Problem to work on: Copy out the lines of the material that include the string "Burkholderia".

Data records:
Burkholderia contaminans CH-1
=============================

Carbohydrate-active enzymes of this genome, by CAZy family (locus or protein name [GenBank protein]).
Taxonomy ID: 488447
Lineage: cellular organisms; Bacteria; Pseudomonadati; Pseudomonadota; Betaproteobacteria; Burkholderiales; Burkholderiaceae; Burkholderia; Burkholderia cepacia complex
Glycoside Hydrolases (GH) in 52 proteins; GlycosylTransferases (GT) in 84 proteins; Polysaccharide Lyases (PL) in 2 proteins; Carbohydrate Esterases (CE) in 6 proteins; Auxiliary Activitys (AA) in 1 proteins; Carbohydrate-Binding Modules (CBM) in 12 proteins

GH2 (1): BCCH1_16610 [BBA39240.1]
GH3 (3): BCCH1_74200 [BBA44916.1]; BCCH1_40300 (NagZ) [BBA41568.1]; BCCH1_16750 (BglB) [BBA39254.1]
GH8 (1): BCCH1_42960 [BBA41828.1]
GH13 (2): BCCH1_70180 [BBA44514.1]; BCCH1_70230 [BBA44519.1]
GH15 (1): BCCH1_54140 [BBA42919.1]
GH18 (1): BCCH1_73190 [BBA44815.1]
GH18+CBM5+CBM5 (1): BCCH1_46130 [BBA42138.1]
GH19 (1): BCCH1_18780 [BBA39457.1]
GH20 (1): BCCH1_59200 [BBA43420.1]
GH23 (5): BCCH1_04920 [BBA38076.1]; BCCH1_61540 [BBA43654.1]; BCCH1_38360 [BBA41383.1]; BCCH1_41080 [BBA41642.1]; BCCH1_05350 [BBA38119.1]
GH23+CBM50+CBM50 (1): BCCH1_42120 [BBA41746.1]
GH24 (1): BCCH1_33690 [BBA40926.1]
GH31 (1): BCCH1_17060 [BBA39285.1]
GH32 (1): BCCH1_15940 (SacC) [BBA39173.1]
GH37 (1): BCCH1_08780 (TreA) [BBA38459.1]
GH42 (1): BCCH1_00370 (Lacz2) [BBA37627.1]
GH68 (1): BCCH1_15930 (SacB) [BBA39172.1]
GH71 (1): BCCH1_27450 [BBA40320.1]
GH73 (1): BCCH1_61360 (FlgJ) [BBA43636.1]
GH74 (1): BCCH1_00860 [BBA37676.1]
GH77 (1): BCCH1_70220 [BBA44518.1]
GH87 (2): BCCH1_16660 [BBA39245.1]; BCCH1_08360 [BBA38418.1]
GH92 (3): BCCH1_65590 [BBA44056.1]; BCCH1_26970 [BBA40272.1]; BCCH1_26960 [BBA40271.1]
GH102 (1): BCCH1_34130 [BBA40970.1]
GH103 (1): BCCH1_39450 [BBA41485.1]
GH114 (1): BCCH1_73180 [BBA44814.1]
GH166 (1): BCCH1_69430 [BBA44439.1]
GH176 (1): BCCH1_08080 [BBA38390.1]
GHnc (6): BCCH1_42690 [BBA41801.1]; BCCH1_09000 [BBA38481.1]; BCCH1_29700 [BBA40540.1]; BCCH1_80730 [BBA45562.1]; BCCH1_21630 (Hpa2) [BBA39740.1]; BCCH1_48920 [BBA42417.1]
GHnc+CE21 (1): BCCH1_69360 (PelA) [BBA44432.1]
GHnc+GH13 (1): BCCH1_70170 (GlgE) [BBA44513.1]
GT1 (3): BCCH1_05980 [BBA38182.1]; BCCH1_21820 [BBA39759.1]; BCCH1_47590 [BBA42284.1]
GT2 (16): BCCH1_58540 [BBA43355.1]; BCCH1_53950 [BBA42900.1]; BCCH1_48580 [BBA42383.1]; BCCH1_36640 [BBA41215.1]; BCCH1_20510 [BBA39628.1]; BCCH1_36650 (fragment) [BBA41216.1]; BCCH1_67790 [BBA44276.1]; BCCH1_17690 (HmsR) [BBA39348.1]; BCCH1_74710 [BBA44966.1]; BCCH1_74760 [BBA44971.1]; BCCH1_06000 [BBA38184.1]; BCCH1_43010 (BcsA) [BBA41833.1]; BCCH1_53960 [BBA42901.1]; BCCH1_37590 (fragment) [BBA41307.1]; BCCH1_01290 [BBA37719.1]; BCCH1_37900 [BBA41338.1]
GT2+GH26 (1): BCCH1_09070 [BBA38488.1]
GT2+GT2+GT4 (1): BCCH1_36550 [BBA41206.1]
GT4 (21): BCCH1_16730 [BBA39252.1]; BCCH1_74670 [BBA44962.1]; BCCH1_40550 [BBA41589.1]; BCCH1_37810 [BBA41329.1]; BCCH1_16530 [BBA39232.1]; BCCH1_27430 [BBA40318.1]; BCCH1_48840 [BBA42409.1]; BCCH1_69410 (PelF) [BBA44437.1]; BCCH1_30860 [BBA40655.1]; BCCH1_37800 [BBA41328.1]; BCCH1_27410 [BBA40316.1]; BCCH1_74740 [BBA44969.1]; BCCH1_53590 [BBA42864.1]; BCCH1_37890 [BBA41337.1]; BCCH1_20470 [BBA39624.1]; BCCH1_36490 (fragment) [BBA41200.1]; BCCH1_66830 [BBA44180.1]; BCCH1_20480 [BBA39625.1]; BCCH1_28360 [BBA40411.1]; BCCH1_37820 (WbaD) [BBA41330.1]; BCCH1_16630 [BBA39242.1]
GT4+GT4 (1): BCCH1_19060 [BBA39484.1]
GT4+GT4+GT4 (1): BCCH1_37770 [BBA41325.1]
GT4+GTnc (1): BCCH1_30680 [BBA40637.1]
GT9 (7): BCCH1_53990 [BBA42904.1]; BCCH1_37930 (WaaC) [BBA41341.1]; BCCH1_74780 [BBA44973.1]; BCCH1_53980 [BBA42903.1]; BCCH1_74750 [BBA44970.1]; BCCH1_38710 (Waac2) [BBA41417.1]; BCCH1_57080 (WaaF) [BBA43210.1]
GT19 (1): BCCH1_50170 (LpxB) [BBA42539.1]
GT20 (3): BCCH1_14130 (Otsα-1) [BBA38992.1]; BCCH1_54640 (OtsA) [BBA42967.1]; BCCH1_40530 (OtsA) [BBA41587.1]
GT21 (2): BCCH1_05150 [BBA38099.1]; BCCH1_40650 [BBA41599.1]
GT25 (1): BCCH1_65740 [BBA44071.1]
GT28 (2): BCCH1_34380 (MurG) [BBA40990.1]; BCCH1_05900 [BBA38174.1]
GT30 (1): BCCH1_37950 (KdtA) [BBA41343.1]
GT41 (3): BCCH1_30740 [BBA40643.1]; BCCH1_30760 [BBA40645.1]; BCCH1_30750 [BBA40644.1]
GT51 (8): BCCH1_05480 (PbpC) [BBA38132.1]; BCCH1_34910 (MtgA) [BBA41042.1]; BCCH1_15040 [BBA39083.1]; BCCH1_02380 [BBA37827.1]; BCCH1_49570 [BBA42479.1]; BCCH1_32350 (MrcA) [BBA40794.1]; BCCH1_04230 [BBA38007.1]; BCCH1_12260 [BBA38805.1]
GT83 (1): BCCH1_48550 [BBA42380.1]
GT104 (1): BCCH1_40330 [BBA41571.1]
GT107+GT107 (1): BCCH1_36480 (fragment) [BBA41199.1]
GT119 (2): BCCH1_34370 (FtsW) [BBA40989.1]; BCCH1_62320 (MrdB) [BBA43732.1]
GT121 (2): BCCH1_53970 [BBA42902.1]; BCCH1_81160 [BBA45605.1]
GTnc (2): BCCH1_20500 [BBA39627.1]; BCCH1_66820 [BBA44179.1]
PL5 (1): BCCH1_74000 [BBA44896.1]
PL7 (1): BCCH1_21940 [BBA39771.1]
CE4 (1): BCCH1_49780 [BBA42500.1]
CE4+GH153 (1): BCCH1_17680 (HmsF) [BBA39347.1]
CE9 (1): BCCH1_59240 (NagA) [BBA43424.1]
CE11 (2): BCCH1_36710 (WcbS) [BBA41222.1]; BCCH1_34450 (LpxC) [BBA40997.1]
AA10 (1): BCCH1_73200 [BBA44816.1]
CBM32 (1): BCCH1_06070 [BBA38191.1]
CBM48+GH13 (3): BCCH1_70190 (GlgB) [BBA44515.1]; BCCH1_70200 [BBA44516.1]; BCCH1_70210 [BBA44517.1]
CBM50 (6): BCCH1_42420 [BBA41775.1]; BCCH1_12520 [BBA38831.1]; BCCH1_48790 [BBA42404.1]; BCCH1_48180 [BBA42343.1]; BCCH1_11790 [BBA38759.1]; BCCH1_19690 [BBA39547.1]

Result of the exercise:
Burkholderia contaminans CH-1
Lineage: cellular organisms; Bacteria; Pseudomonadati; Pseudomonadota; Betaproteobacteria; Burkholderiales; Burkholderiaceae; Burkholderia; Burkholderia cepacia complex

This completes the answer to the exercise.